Saturday, 18 September 2021 18:49

Forest of Death






FOREST OF DEATH

Hong Kong/Thailand, 2007, 97 minutes, Colour.
Shu Qi, Ekin Cheng, Rain Li.
Directed by Danny Pang.

With a title like this, one knows that one is in the Pang Brothers’ territory. They have made ghostly thrillers like The Eye and The Messengers as well as a rather deeper, imaginative thriller, Recycle. Forest of Death is produced by the Pang Brothers, Oxide and Danny, but is co-written and directed by Danny.

It’s one of those well-crafter Asian stories of spirits. This time the spirits are in the forest and in the trees. A young scientist and his assistant are conducting experiments to find and interpret the sounds that the trees and the plants make in the forest. In the meantime, the scientist’s girlfriend is an ambitious television host and is introducing a ratings-boom series on ghosts and on a spate of suicides in a local forest. In the further meantime, a young detective is investigating a rape and murder in the forest. She thinks that the scientific methods may lead the accused to confess his guilt if he goes into the forest and is tested by the machines.

That is more or less what happens except that the reporter becomes jealous of the detective, tries to push her way into the police site in the forest and is rejected. She herself undergoes a terrifying experience as she is lost. There is also an old man who puts up notices on the trees warning people against suicide – he had lost his daughter who had killed herself there.

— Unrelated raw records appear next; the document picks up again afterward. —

10. Aerobactin reductase (ARBTNR2)
   2 Aerobactin + Reduced FMN => 2 Fe2+ + 2 Aerobactin minus Fe3 + FMN + 2 H+  (cytosol)

11. Aerobactin reductase (ARBTNR3)
   Reduced riboflavin + 2 Aerobactin => 2 Fe2+ + 2 Aerobactin minus Fe3 + 2 H+ + Riboflavin  (cytosol)

12. Aerobactin Fe-loading reaction (spontaneous) (ARBTNexs)
   Aerobactin minus Fe3 + Fe3+ => Aerobactin  (extracellular space)
   Genes: spontaneous

13. Calcium (Ca+2) transport out via proton antiport (periplasm) (CA2t3pp)
   H+ [periplasm] + Calcium [cytosol] => H+ [cytosol] + Calcium [periplasm]
   Genes: chaA

14. Calcium / sodium antiporter (1:1) (CAt6pp)
   Sodium [periplasm] + Calcium [cytosol] <=> Sodium [cytosol] + Calcium [periplasm]
   Genes: yrbG

15. Chloride transport out via proton antiport (2:1) (periplasm) (CLt3_2pp)
   2 Chloride [periplasm] + H+ [cytosol] => H+ [periplasm] + 2 Chloride [cytosol]
   Genes: clcA or clcB

16. Coprogen(Fe(III)) reductase (CPGNR1)
   2 Coprogen + FADH2 => 2 Fe2+ + 2 H+ + 2 Coprogen unloaded (no Fe(III)) + FAD  (cytosol)

17. Coprogen unloaded secretion (CPGNUtpp)
   Coprogen unloaded (no Fe(III)) [cytosol] + H+ [periplasm] => Coprogen unloaded (no Fe(III)) [periplasm] + H+ [cytosol]

18. Coprogen unloaded secretion (extracellular) (CPGNUtex)
   Coprogen unloaded (no Fe(III)) [periplasm] + H+ [periplasm] => H+ [cytosol] + Coprogen unloaded (no Fe(III)) [extracellular space]

19. Coprogen Fe-loading reaction (spontaneaous) (CPGNexs)
   Coprogen unloaded (no Fe(III)) + Fe3+ => Coprogen  (extracellular space)
   Genes: spontaneous

20. Coprogen(Fe(III)) reductase (CPGNR2)
   2 Coprogen + Reduced FMN => 2 Fe2+ + FMN + 2 H+ + 2 Coprogen unloaded (no Fe(III))  (cytosol)

21. Coprogen(Fe(III)) reductase (CPGNR3)
   Reduced riboflavin + 2 Coprogen => 2 Fe2+ + 2 H+ + 2 Coprogen unloaded (no Fe(III)) + Riboflavin  (cytosol)

22. Copper (Cu +1) ABC transporter (periplasm) (CU1abcpp), EC 3.6.3.54
   H2O [cytosol] + Cu+ [cytosol] + ATP [cytosol] => Cu+ [periplasm] + ADP [cytosol] + Phosphate [cytosol] + H+ [cytosol]
   Genes: copA

23. Cuprous Oxidase (Cu+1) (CU1Opp), EC 1.16.3
   4 H+ + O2 + 4 Cu+ => 2 H2O + 4 Cu2+  (periplasm)
   Genes: cueO

24. Copper transport in via permease (no H+) (CU2tpp)
   Cu2+ [periplasm] => Cu2+ [cytosol]
   Genes: zupT

25. Copper (Cu+2) ABC transporter (periplasm) (CU2abcpp), EC 3.6.3, 3.6.3.4
   Cu2+ [cytosol] + H2O [cytosol] + ATP [cytosol] => Cu2+ [periplasm] + H+ [cytosol] + ADP [cytosol] + Phosphate [cytosol]
   Genes: zntA

26. Cyanide sulfurtransferase (periplasmic) (CYANSTpp), EC 2.8.1.1
   Hydrogen cyanide + Thiosulfate => Sulfite + Thiocyanate + H+  (periplasm)
   Genes: pspE

27. FMNH2-dependent monooxygenase (FDMO), EC 1.14.14.5
   Isethionic acid + O2 + Reduced FMN => H2O + Sulfite + FMN + H+ + Glycolaldehyde  (cytosol)
   Genes: ssuD

28. FMNH2-dependent monooxygenase (methanesulfonate) (FDMO2), EC 1.14.14.34, 1.14.14.5, 1.14.14.
   O2 + Methanesulfonate + Reduced FMN => Sulfite + H2O + Formaldehyde + FMN + H+  (cytosol)
   Genes: ssuD

29. FMNH2-dependent monooxygenase (ethanesulfonate) (FDMO3)
   O2 + Ethanesulfonate + Reduced FMN => H2O + Acetaldehyde + Sulfite + FMN + H+  (cytosol)
   Genes: ssuD

30. FMNH2-dependent monooxygenase (butanesulfonate) (FDMO4), EC 1.14.14.5
   O2 + Butanesulfonate + Reduced FMN => H2O + Butanal + Sulfite + FMN + H+  (cytosol)
   Genes: ssuD

31. FMNH2-dependent monooxygenase (sulfoacetate) (FDMO6)
   Sulfoacetate + O2 + Reduced FMN => Sulfite + H2O + Glyoxylate + H+ + FMN  (cytosol)
   Genes: ssuD

32. Ferric 2,3-dihydroxybenzoylserine transport via ABC system (periplasm) (FE3DHBZSabcpp)
   H2O [cytosol] + ATP [cytosol] + Ferric 2,3-dihydroxybenzoylserine [periplasm] => Ferric 2,3-dihydroxybenzoylserine [cytosol] + H+ [cytosol] + ADP [cytosol] + Phosphate [cytosol]
   Genes: fepB and fepC and fepD and fepG

33. Release of Fe(III) from ferric 2,3-dihydroxybenzoylserine (FE3DHBZR)
   Ferric 2,3-dihydroxybenzoylserine => Fe3+ + 2,3-dihydroxybenzoylserine  (cytosol)

34. Ferric-dicitrate transport via ABC system (periplasm) (FE3HOXabcpp)
   Fe(III)hydroxamate [periplasm] + ATP [cytosol] + H2O [cytosol] => Fe(III)hydroxamate [cytosol] + H+ [cytosol] + ADP [cytosol] + Phosphate [cytosol]
   Genes: fhuB and fhuC and fhuD

35. Fe(III)hydroxamate reductase (FE3HOXR1)
   2 Fe(III)hydroxamate + FADH2 => 2 Fe2+ + 2 Fe(III)hydoxamate, unloaded + 2 H+ + FAD  (cytosol)

36. Fe(III)hydroxamate unloaded secretion (FE3HOXUtex)
   Fe(III)hydoxamate, unloaded [cytosol] + H+ [periplasm] => Fe(III)hydoxamate, unloaded [periplasm] + H+ [cytosol]

37. Fe(III)hydroxamate unloaded secretion (extracellular) (FE3HOXUtpp)
   Fe(III)hydoxamate, unloaded [periplasm] + H+ [periplasm] => Fe(III)hydoxamate, unloaded [extracellular space] + H+ [cytosol]

38. Fe(III) hydroxamate Fe-loading reaction (spontaneaous) (FE3HOXexs)
   Fe(III)hydoxamate, unloaded + Fe3+ => Fe(III)hydroxamate  (extracellular space)
   Genes: spontaneous

39. Fe(III)hydroxamate reductase (FE3HOXR2)
   Reduced FMN + 2 Fe(III)hydroxamate => 2 Fe2+ + 2 Fe(III)hydoxamate, unloaded + FMN + 2 H+  (cytosol)

40. Fe(III)hydroxamate reductase (FE3HOXR3)
   Reduced riboflavin + 2 Fe(III)hydroxamate => 2 Fe2+ + 2 Fe(III)hydoxamate, unloaded + 2 H+ + Riboflavin  (cytosol)

41. Ferrichrome transport via ABC system (periplasm) (FECRMabcpp), EC 3.6.3.34
   H2O [cytosol] + ATP [cytosol] + Ferrichrome [periplasm] => Ferrichrome [cytosol] + H+ [cytosol] + ADP [cytosol] + Phosphate [cytosol]
   Genes: fhuB and fhuC and fhuD

42. Ferrichrome reductase (FECRMR1)
   2 Ferrichrome + FADH2 => 2 Fe2+ + 2 Ferrichrome minus Fe(III) + FAD + 2 H+  (cytosol)

43. Ferrichrome (minus Fe) secretion (to periplasm) (FECRMUtpp)
   H+ [periplasm] + Ferrichrome minus Fe(III) [cytosol] => H+ [cytosol] + Ferrichrome minus Fe(III) [periplasm]

44. Ferrichrome (minus Fe) secretion (to extracellular) (FECRMUtex)
   Ferrichrome minus Fe(III) [periplasm] + H+ [periplasm] => Ferrichrome minus Fe(III) [extracellular space] + H+ [cytosol]

45. Ferrichrome Fe(III)-loading reaction (spontaneous) (FECRMexs)
   Ferrichrome minus Fe(III) + Fe3+ => Ferrichrome  (extracellular space)
   Genes: spontaneous

46. Ferrichrome reductase (FECRMR2)
   2 Ferrichrome + Reduced FMN => 2 Fe2+ + FMN + 2 Ferrichrome minus Fe(III) + 2 H+  (cytosol)

47. Ferrichrome reductase (FECRMR3)
   Reduced riboflavin + 2 Ferrichrome => 2 Fe2+ + 2 H+ + 2 Ferrichrome minus Fe(III) + Riboflavin  (cytosol)

48. Fe-enterobactin transport via ABC system (periplasm) (FEENTERabcpp), EC 3.6.3.34
   H2O [cytosol] + ATP [cytosol] + Fe-enterobactin [periplasm] => H+ [cytosol] + ADP [cytosol] + Phosphate [cytosol] + Fe-enterobactin [cytosol]
   Genes: fepB and fepC and fepD and fepG

49. Enterochelin Esterase (Fe containing) (ENTERES2)
   3 H2O + Fe-enterobactin => Fe3+ + 3 H+ + 3 2,3-dihydroxybenzoylserine  (cytosol)
   Genes: fes

50. Fe-enterobactin reduction (Fe(III)-unloading) (FEENTERR1)
   FADH2 + 2 Fe-enterobactin => 2 Fe2+ + 2 H+ + FAD + 2 Enterochelin  (cytosol)

51. Enterochelin Esterase (ENTERES), EC 3.1.1
   3 H2O + Enterochelin => 3 2,3-dihydroxybenzoylserine + 3 H+  (cytosol)
   Genes: fes

52. Enterobactin hydrolase (ENTERH)
   H2O + Enterochelin => 2-3-dihydroxybenzoylserine trimer  (cytosol)
   Genes: yghJ

53. Fe-enterobactin reduction (Fe(III)-unloading) (FEENTERR2)
   Reduced FMN + 2 Fe-enterobactin => 2 Fe2+ + FMN + 2 H+ + 2 Enterochelin  (cytosol)

54. Fe-enterobactin reduction (Fe(III)-unloading) (FEENTERR3)
   Reduced riboflavin + 2 Fe-enterobactin => 2 Fe2+ + 2 H+ + 2 Enterochelin + Riboflavin  (cytosol)

55. Enterochelin transport (secretion periplasm) (FEENTERtex_copy1)
   Enterochelin [periplasm] + H+ [periplasm] => Enterochelin [extracellular space] + H+ [cytosol]
   Genes: tolC

56. Enterobactin Fe(III) binding (spontaneous) (FEENTERexs)
   Enterochelin + Fe3+ => Fe-enterobactin  (extracellular space)
   Genes: spontaneous

57. Ferroxamine transport via ABC system (periplasm) (FEOXAMabcpp)
   ATP [cytosol] + H2O [cytosol] + Ferroxamine [periplasm] => Ferroxamine [cytosol] + H+ [cytosol] + ADP [cytosol] + Phosphate [cytosol]
   Genes: fhuB and fhuC and fhuD

58. Ferroxamine reductase (FEOXAMR1)
   2 Ferroxamine + FADH2 => 2 Fe2+ + 2 H+ + 2 Ferroxamine minus Fe(3) + FAD  (cytosol)
   Genes: fhuF
28. MAR04423, EC 1.4.3.10, 1.4.3.6
   H2O + O2 + putrescine → 4-aminobutanal + H+ + H2O2 + NH3  (extracellular)
   Genes: AOC1 or AOC3 or AOC2
   Evidence: PMID 12072962, 15795708, 17006978, 6403048
   KEGG R01151; MetaNetX MNXR103334 Closed in the default model.

29. MAR04583, EC 2.1.1.2
   creatine + H+ + SAH ⇌ guanidinoacetate + SAM  (cytosol)
   Genes: GAMT
   Evidence: PMID 11165387, 12969151, 13192118, 15465786, 8547310
   KEGG R01883; MetaNetX MNXR107215, MNXR99917

30. MAR06932, EC 1.4.3.6, 1.4.3.21, 1.4.3.22
   H2O + O2 + spermine → H+ + H2O2 + NH3 + spermine monoaldehyde  (extracellular)
   Genes: AOC1 or AOC3 or AOC2
   Evidence: PMID 7040832, 10047787
   MetaNetX MNXR103467 Closed in the default model.

31. MAR06935, EC 1.4.3.6, 1.4.3.21, 1.4.3.22
   H2O + O2 + spermine monoaldehyde → H+ + H2O2 + NH3 + spermine dialdehyde  (extracellular)
   Genes: AOC1 or AOC3 or AOC2
   Evidence: PMID 10047787, 7040832
   MetaNetX MNXR103472 Closed in the default model.

32. MAR06942, EC 1.4.3.6, 1.4.3.21, 1.4.3.22
   H2O + O2 + spermidine → H+ + H2O2 + NH3 + spermidine monoaldehyde 1  (extracellular)
   Genes: AOC1 or AOC3 or AOC2
   Evidence: PMID 10047787, 7040832
   MetaNetX MNXR103473 Closed in the default model.

33. MAR06948, EC 1.4.3.6, 1.4.3.21, 1.4.3.22
   H2O + O2 + spermidine monoaldehyde 1 → H+ + H2O2 + NH3 + spermidine dialdehyde  (extracellular)
   Genes: AOC1 or AOC3 or AOC2
   Evidence: PMID 7040832, 10047787
   MetaNetX MNXR103885 Closed in the default model.

34. MAR06945, EC 1.4.3.6, 1.4.3.21, 1.4.3.22
   H2O + O2 + spermidine → H+ + H2O2 + NH3 + spermidine monoaldehyde 2  (extracellular)
   Genes: AOC1 or AOC3 or AOC2
   Evidence: PMID 7040832, 10047787
   MetaNetX MNXR103468 Closed in the default model.

35. MAR06951, EC 1.4.3.6, 1.4.3.21, 1.4.3.22
   H2O + O2 + spermidine monoaldehyde 2 → H+ + H2O2 + NH3 + spermidine dialdehyde  (extracellular)
   Genes: AOC1 or AOC3 or AOC2
   Evidence: PMID 10047787, 7040832
   MetaNetX MNXR103469 Closed in the default model.

36. MAR06966, EC 2.5.1.46
   1,3-diaminopropane + 1-pyrroline ⇌ dehydrospermidine  (cytosol)
   Genes: DHPS
   Evidence: PMID 9188485, 9188485, 9188485, 9188485
   MetaNetX MNXR103563

37. MAR08426, EC 3.5.3.1
   arginine + H2O → ornithine + urea  (mitochondria)
   Genes: ARG2 or ARG1
   KEGG R00551; MetaNetX MNXR95945

38. MAR08427, EC 2.7.3.2
   ADP + creatine-phosphate + H+ → ATP + creatine  (mitochondria)
   Genes: CKM or CKMT2 or CKB or CKMT1A or CKMT1B
   MetaNetX MNXR96757 Closed in the default model.

39. MAR08431
   creatine-phosphate → creatinine + Pi  (cytosol)
   MetaNetX MNXR96917

40. MAR08432, EC 1.5.8.3
   FAD + sarcosine + THF → 5,10-methylene-THF + FADH2 + glycine  (mitochondria)
   Genes: SARDH
   MetaNetX MNXR104274 Closed in the default model.

41. 2, 3-Diketo-5-Methylthio-1-Phosphopentane Degradation Reaction
   2,3-diketo-5-methylthiopentyl-1-phosphate + H2O + O2 → 4-methylthio-2-oxobutanoic acid + formate + 2 H+ + Pi  (cytosol)
   Evidence: PMID 2543672
   MetaNetX MNXR97497 Closed in the default model.

42. MAR08607
   4-methylthio-2-oxobutanoic acid + glutamine + 2 H+ → glutamate + methionine  (cytosol)
   MetaNetX MNXR105128

43. L-Arginine, NADPH:Oxygen Oxidoreductase (Nitric-Oxide-Forming), EC 1.14.13.39
   arginine + 2 NADPH + 2 O2 → citrulline + 2 H2O + 2 NADP+ + NO  (cytosol)
   Genes: NOS2 or NOS1 or NOS3
   Evidence: PMID 11125020, 7515853

44. MAR03819, EC 1.5.1.12
   1-pyrroline-5-carboxylate + H+ + H2O → L-glutamate 5-semialdehyde  (cytosol)
   Genes: ALDH4A1
   KEGG R03314; MetaNetX MNXR99897 Closed in the default model.

45. MAR03820, EC 1.5.1.12
   1-pyrroline-5-carboxylate + H+ + H2O → L-glutamate 5-semialdehyde  (mitochondria)
   Genes: ALDH4A1
   Evidence: PMID 1286669, 2211729, 8621661
   KEGG R03314; MetaNetX MNXR99897 Closed in the default model.

46. MAR03833, EC 1.5.1.2
   1-pyrroline-5-carboxylate + 2 H+ + NADPH → NADP+ + proline  (cytosol)
   Genes: PYCR3 or PYCR2 or PYCR1 or LEFTY1
   Evidence: PMID 12514185, 2722838, 3768405, 6250440
   KEGG R01251; MetaNetX MNXR102302 Closed in the default model.

47. MAR04776, EC 1.14.11.2
   AKG + O2 + proline → CO2 + succinate + trans-4-hydroxy-L-proline  (cytosol)
   Genes: P4HA2 or P4HA1 or P4HA3
   KEGG R01252; MetaNetX MNXR103186 Closed in the default model.

48. MAR04778, EC 1.5.1.2
   NAD+ + trans-4-hydroxy-L-proline → 2 H+ + L-1-pyrroline-3-hydroxy-5-carboxylate + NADH  (cytosol)
   Genes: PYCR3 or PYCR2 or PYCR1 or LEFTY1
   Evidence: PMID 12514185, 3768405, 6250440, 675382
   KEGG R03291; MetaNetX MNXR100698 Closed in the default model.

49. MAR04780, EC 1.5.1.2
   NADP+ + trans-4-hydroxy-L-proline → 2 H+ + L-1-pyrroline-3-hydroxy-5-carboxylate + NADPH  (cytosol)
   Genes: PYCR3 or PYCR2 or PYCR1 or LEFTY1
   Evidence: PMID 12514185, 3768405, 6250440, 675382
   KEGG R03293; MetaNetX MNXR100699

50. MAR08610, EC 1.5.99.8
   FAD + proline → 1-pyrroline-5-carboxylate + FADH2 + H+  (cytosol)
   Genes: PRODH2
   KEGG R10507; MetaNetX MNXR103187 Closed in the default model.

51. MAR03835, EC 1.5.1.2
   1-pyrroline-5-carboxylate + 2 H+ + NADH → NAD+ + proline  (cytosol)
   Genes: PYCR3 or PYCR2 or PYCR1 or LEFTY1
   Evidence: PMID 12376638, 12514185, 16730026, 3768405, 6250440, 9003320
   KEGG R01248; MetaNetX MNXR102303 Closed in the default model.
One subsystem of AGORA2 Enterococcus faecium LCT EF20, a genome-scale metabolic model of Enterococcus faecium LCT EF20, version 2.01: 6 reactions and 8 genes.

1. Malate Dehydrogenase, EC 1.1.1.299, 1.1.1.37
   L-malate + NAD+ <=> H+ + NADH + Oxaloacetate  (cytosol)
   Genes: 1245477.3.1220_38.peg or 1245477.3.1795_38.peg

2. ITP oxaloacetate carboxy lyase adding ITP phosphoenolpyruvate forming, irreversible
   ITP(3-) + Oxaloacetate => CO2 + IDP(3-) + Phosphoenolpyruvate  (cytosol)
   Genes: coaC [WP_002287045.1] or D448_RS0102490

3. phosphoenolpyruvate carboxykinase, EC 4.1.1.49
   ATP + Oxaloacetate => ADP + CO2 + Phosphoenolpyruvate  (cytosol)
   Genes: 1245477.3.234_20.peg

4. malic enzyme (NAD), EC 1.1.1.38
   L-malate + NAD+ => CO2 + NADH + Pyruvate  (cytosol)
   Genes: D448_RS0102625 or WP_002290893.1

5. fumarate reductase, EC 1.3.99.1
   Fumarate + Ubiquinol-8 => Ubiquinone-8 + Succinate  (cytosol)

6. succinate dehydrogenase, EC 1.3.5.2
   FAD + Succinate <=> FADH2 + Fumarate  (cytosol)
   Genes: D448_RS0102470

Subsystem: Citric acid cycle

To sceptical eyes, it looks like a load of nonsense. However, Danny Pang keeps it moving and, with the Asian predilection for mysterious spirits, there is enough eeriness to satisfy the market.

1.The Pang brothers and their horror films? Ghosts and spirits?

2.The Thai settings? The details of the forest? The laboratories? Police headquarters? Television, the media? The media in the forest? The musical score?

3.The title, the suicides, the visualising of the young woman going into the forest? The information given about the suicides? The spirits of the dead? The old man and his notices, his warning people against suicide, the grief at his daughter’s death?

4.The reporter, her eagerness, fronting the shows, the high ratings, her producer? Her relationship with the scientist? Her being on the go, aggravating the situation, the population being interested in the suicides? Her being too busy to celebrate the scientist’s birthday? The party at the studio? The experiment in the forest, her trying to barge in, her being rejected, following the scientist home, seeing the police detective? Her program, her being upset, going into the forest, trying to get the contact with the scientist, the producer angry with her? Her being lost, frightened? Near death? Her being rescued?

5.The scientist, his assistant and his lack of attention? The nature of their experiments, the sounds from the forest, the machinery? The reverberation with the cut to the plant? The contact from the police? The new equipment? Going into the forest, the set-up, testing the confession of the accused? The success of the experiment? The concern about the reporter, her being lost, found, rescued? The scientist and his future?

6.The detective, her work, the rape and murder case, the confrontation with the accused, his sinister lawyer? The denials? Going into the forest, the experiment, the effect on the accused, his confession? Her continuing her work, collaboration with the scientist?

7.The accused, callous, his story, its being visualised? His laughter, the reaction from the forest, on the machine? His experiencing the attack himself, his confession? The lawyer backing out?

8.The nature of Asian films about spirits, belief in spirits, the spirits of the dead, the spirits in nature? The use of these to concoct a popular narrative, detective story, paranormal experience?